● PROBLEM DETAILS
Your task is to repeat the entries exactly from their first line through the line with "Sub-pathway: D-ribose 5-phosphate", and to stop there.
"""
Glycolysis in Thermotoga sp. (strain RQ2)

Class: Carbohydrate degradation

Sub-pathway: D-glyceraldehyde 3-phosphate and glycerone phosphate from D-glucose
Step 3 of 4: ATP-dependent 6-phosphofructokinase, gene pfkA (TRQ2_0739), UniProt B1L9U3, EC 2.7.1.11
  beta-D-fructose 6-phosphate + ATP = beta-D-fructose 1,6-bisphosphate + ADP + H(+) [RHEA:16109]
  Cofactors: Mg(2+)
  Regulation: Allosterically activated by ADP and other diphosphonucleosides, and allosterically inhibited by phosphoenolpyruvate.
  Location: Cytoplasm
  Function: Catalyzes the phosphorylation of D-fructose 6-phosphate to fructose 1,6-bisphosphate by ATP, the first committing step of glycolysis.
  Evidence for the pathway: by sequence model

Sub-pathway: pyruvate from D-glyceraldehyde 3-phosphate
Step 2 of 5: Phosphoglycerate kinase, gene pgk (TRQ2_0240), UniProt B1L8B8, EC 2.7.2.3
  (2R)-3-phosphoglycerate + ATP = (2R)-3-phospho-glyceroyl phosphate + ADP [RHEA:14801]
  Location: Cytoplasm
  Evidence for the pathway: by sequence model
Step 3 of 5: Probable 2,3-bisphosphoglycerate-independent phosphoglycerate mutase, gene apgM (TRQ2_1050), UniProt B1LAP9, EC 5.4.2.12
  (2R)-2-phosphoglycerate = (2R)-3-phosphoglycerate [RHEA:15901]
  Function: Catalyzes the interconversion of 2-phosphoglycerate and 3-phosphoglycerate.
  Evidence for the pathway: by sequence model
Step 4 of 5: Enolase, gene eno (TRQ2_0050), UniProt B1LCF4, EC 4.2.1.11
  (2R)-2-phosphoglycerate = phosphoenolpyruvate + H2O [RHEA:10164]
  Cofactors: Mg(2+)
  Location: Cytoplasm. Secreted. Cell surface
  Evidence for the pathway: by sequence model
Organism: Streptococcus thermophilus (strain ATCC BAA-250 / LMG 18311)

Sub-pathway: D-ribose 5-phosphate from D-ribulose 5-phosphate (non-oxidative stage)
Step 1 of 1: Ribose-5-phosphate isomerase A, gene rpiA (stu1121), UniProt Q5M481, EC 5.3.1.6
  aldehydo-D-ribose 5-phosphate = D-ribulose 5-phosphate [RHEA:14657]
  Evidence for the pathway: by sequence model

Pathway: pentose phosphate pathway (carbohydrate degradation) in Streptococcus thermophilus (strain ATCC BAA-250 / LMG 18311).
Organism: Yersinia pestis bv. Antiqua (strain Angola)

Sub-pathway: D-glyceraldehyde 3-phosphate and beta-D-fructose 6-phosphate from D-ribose 5-phosphate and D-xylulose 5-phosphate (non-oxidative stage)
Step 2 of 3: Transaldolase, gene tal (YpAngola_A0803), UniProt A9R021, EC 2.2.1.2
  D-sedoheptulose 7-phosphate + D-glyceraldehyde 3-phosphate = D-erythrose 4-phosphate + beta-D-fructose 6-phosphate [RHEA:17053]
  Location: Cytoplasm
  Function: Transaldolase involved in the non-oxidative phase in the pentose phosphate pathway. Catalyzes the reversible conversion of sedoheptulose-7-phosphate and D-glyceraldehyde 3-phosphate into erythrose-4-phosphate and beta-D-fructose 6-phosphate. Transaldolase is important for the balance of metabolites in the pentose-phosphate pathway.
  Evidence for the pathway: by sequence model

Pathway: pentose phosphate pathway (carbohydrate degradation) in Yersinia pestis bv. Antiqua (strain Angola).
Organism: Yersinia pestis bv. Antiqua (strain Antiqua)

Sub-pathway: D-glyceraldehyde 3-phosphate and acetaldehyde from 2-deoxy-alpha-D-ribose 1-phosphate
Step 1 of 2: Phosphopentomutase, gene deoB (YPA_3845), UniProt Q1C165, EC 5.4.2.7
  2-deoxy-alpha-D-ribose 1-phosphate = 2-deoxy-D-ribose 5-phosphate [RHEA:27658]
  alpha-D-ribose 1-phosphate = D-ribose 5-phosphate [RHEA:18793]
  Cofactors: Mn(2+)
  Location: Cytoplasm
  Function: Isomerase that catalyzes the conversion of deoxy-ribose 1-phosphate (dRib-1-P) and ribose 1-phosphate (Rib-1-P) to deoxy-ribose 5-phosphate (dRib-5-P) and ribose 5-phosphate (Rib-5-P), respectively.
  Evidence for the pathway: by sequence model
Step 2 of 2: Deoxyribose-phosphate aldolase, gene deoC (YPA_0614), UniProt Q1CAE0, EC 4.1.2.4
  2-deoxy-D-ribose 5-phosphate = D-glyceraldehyde 3-phosphate + acetaldehyde [RHEA:12821]
  Location: Cytoplasm
  Function: Catalyzes a reversible aldol reaction between acetaldehyde and D-glyceraldehyde 3-phosphate to generate 2-deoxy-D-ribose 5-phosphate.
  Evidence for the pathway: by sequence model

Pathway: 2-deoxy-D-ribose 1-phosphate degradation (carbohydrate degradation) in Yersinia pestis bv. Antiqua (strain Antiqua).
Pdc (phosducin)
Rattus norvegicus, PhosphoSitePlus regulatory sites

Protein type: G protein regulator, misc.
UniProt: P20942

Modified sites with a known effect (5):
- S6 phosphorylation: __MEEAAsQSLEEDF | domain Phosducin | function: molecular association, regulation | protein binding: G-gamma 2 (disrupted); G-beta 1 (disrupted) | PMID 11331285
- S36 phosphorylation: WRKFKLEsEDGDSIP | domain Phosducin | function: molecular association, regulation | protein binding: G-gamma 2 (disrupted); G-beta 1 (disrupted) | PMID 11331285
- S54 phosphorylation: KEILRQMsSPQSRDD | domain Phosducin | function: protein stabilization; molecular association, regulation; protein conformation | protein binding: G-gamma 2 (disrupted); 14-3-3 zeta (induced); G-beta 1 (disrupted) | note: slows down the dephosphorylation of pS54 and pS73 | PMID 11331285; 23199924; 25971962; 28402877
- S73 phosphorylation: ERMSRKMsIQEYELI | domain Phosducin | function: protein stabilization; molecular association, regulation; protein conformation | protein binding: G-gamma 2 (disrupted); 14-3-3 zeta (induced); G-beta 1 (disrupted) | note: slows down the dephosphorylation of pS54 and pS73 | PMID 10360181; 11331285; 23199924; 25971962; 28402877
- S106 phosphorylation: QDMHQKLsFGPRYGF | domain Phosducin | function: molecular association, regulation | protein binding: G-gamma 2 (disrupted); G-beta 1 (disrupted) | PMID 11331285
Pathway figure: Molecular Approaches Reduce Saturates and Eliminate trans Fats in Food Oils
Paper: Molecular Approaches Reduce Saturates and Eliminate trans Fats in Food Oils. James G. Wallis, et al. Front Plant Sci. 2022;13:908608. PMC9205222, F2
Text mining of the figure suggests these Homo sapiens genes: FAS, ACY1, LPA

Caption: A simplified metabolic scheme for the synthesis of fatty acids and TAG in oilseeds. Following synthesis in the plastid, 16:0, 18:0, and 18:1 are exported to the cytoplasm and edoplasmic reticulum as acyl-CoAs. Saturated 16:0 and 18:0 are mainly incorporated through GPAT of the Kennedy pathway. Monounsaturated 18:1 may also enter the Kennedy pathway, but most is incorporated directly into PC by LPCAT. PUFA are synthesized from 18:1 on PC by the FAD2 desaturase, with some being further desaturated by FAD3 (red arrow). The three pathways that can mobilize PUFA from PC for TAG synthesis, shown in blue, are: (1) removal of PUFA from PC to the acyl-CoA pool by reverse LPCAT or combined PLA2 and LACS; (2) removal of the PC phosphocholine head group to produce PUFA-DAG by PDCT, reverse CPT, PLC, or PLD/PAP; (3) direct transfer to DAG by PDAT. Substrate abbreviations are as follows: DAG, diacylglycerol; G3P, glycerol-3-phosphate; LPA, lyso-phosphatidic acid; LPC, lyso-phosphatidylcholine; PA, phosphatidic acid; PC, phosphatidylcholine; TAG, triacylglycerol.
Ortholog: penicillin-binding protein H
KEGG ortholog K21466
Symbol: pbpH

Pathways:
  Peptidoglycan biosynthesis (map00550)
  Metabolic pathways (map01100)

Functional classification:
  KEGG Orthology (KO) > Brite Hierarchies > Protein families: metabolism > Peptidoglycan biosynthesis and degradation proteins
  Peptidoglycan biosynthesis and degradation proteins > Peptidoglycan biosynthesis and degradation > DD-Transpeptidase (Class B PBP)

Genes in model organisms:
  Bacillus subtilis subsp. subtilis 168: pbpH

Cross-references:
  COG: COG0768
  GO: 0008658

References:
  Wei Y et al. Rod shape determination by the Bacillus subtilis class B penicillin-binding proteins encoded by pbpA and pbpH. J Bacteriol 185:4717-26 (2003) doi:10.1128/JB.185.16.4717-4726.2003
"""
● SOLUTION
Glycolysis in Thermotoga sp. (strain RQ2)

Class: Carbohydrate degradation

Sub-pathway: D-glyceraldehyde 3-phosphate and glycerone phosphate from D-glucose
Step 3 of 4: ATP-dependent 6-phosphofructokinase, gene pfkA (TRQ2_0739), UniProt B1L9U3, EC 2.7.1.11
  beta-D-fructose 6-phosphate + ATP = beta-D-fructose 1,6-bisphosphate + ADP + H(+) [RHEA:16109]
  Cofactors: Mg(2+)
  Regulation: Allosterically activated by ADP and other diphosphonucleosides, and allosterically inhibited by phosphoenolpyruvate.
  Location: Cytoplasm
  Function: Catalyzes the phosphorylation of D-fructose 6-phosphate to fructose 1,6-bisphosphate by ATP, the first committing step of glycolysis.
  Evidence for the pathway: by sequence model

Sub-pathway: pyruvate from D-glyceraldehyde 3-phosphate
Step 2 of 5: Phosphoglycerate kinase, gene pgk (TRQ2_0240), UniProt B1L8B8, EC 2.7.2.3
  (2R)-3-phosphoglycerate + ATP = (2R)-3-phospho-glyceroyl phosphate + ADP [RHEA:14801]
  Location: Cytoplasm
  Evidence for the pathway: by sequence model
Step 3 of 5: Probable 2,3-bisphosphoglycerate-independent phosphoglycerate mutase, gene apgM (TRQ2_1050), UniProt B1LAP9, EC 5.4.2.12
  (2R)-2-phosphoglycerate = (2R)-3-phosphoglycerate [RHEA:15901]
  Function: Catalyzes the interconversion of 2-phosphoglycerate and 3-phosphoglycerate.
  Evidence for the pathway: by sequence model
Step 4 of 5: Enolase, gene eno (TRQ2_0050), UniProt B1LCF4, EC 4.2.1.11
  (2R)-2-phosphoglycerate = phosphoenolpyruvate + H2O [RHEA:10164]
  Cofactors: Mg(2+)
  Location: Cytoplasm. Secreted. Cell surface
  Evidence for the pathway: by sequence model
Organism: Streptococcus thermophilus (strain ATCC BAA-250 / LMG 18311)

Sub-pathway: D-ribose 5-phosphate from D-ribulose 5-phosphate (non-oxidative stage)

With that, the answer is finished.